_SUPPLIED DATA_

MapMan bin: Amino acid metabolism > biosynthesis > shikimate family > shikimate pathway > shikimate kinase
Species: Ceratophyllum demersum
Database: MapMan bin assignment (PLAZA 5.0)
Identifier: 4.1.5.1.4
Parent terms: is a Amino acid metabolism > biosynthesis > shikimate family > shikimate pathway

Genes assigned to this bin (2):
- CDE04G1180
- CDE06G1358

_HOW TO COMPLETE THIS TASK_
What is needed is an exact copy of the lines from the one containing "Database: MapMan bin assignment (PLAZA 5.0)" to the end of the data; please add nothing else.

_RESPONSE_
Database: MapMan bin assignment (PLAZA 5.0)
Identifier: 4.1.5.1.4
Parent terms: is a Amino acid metabolism > biosynthesis > shikimate family > shikimate pathway

Genes assigned to this bin (2):
- CDE04G1180
- CDE06G1358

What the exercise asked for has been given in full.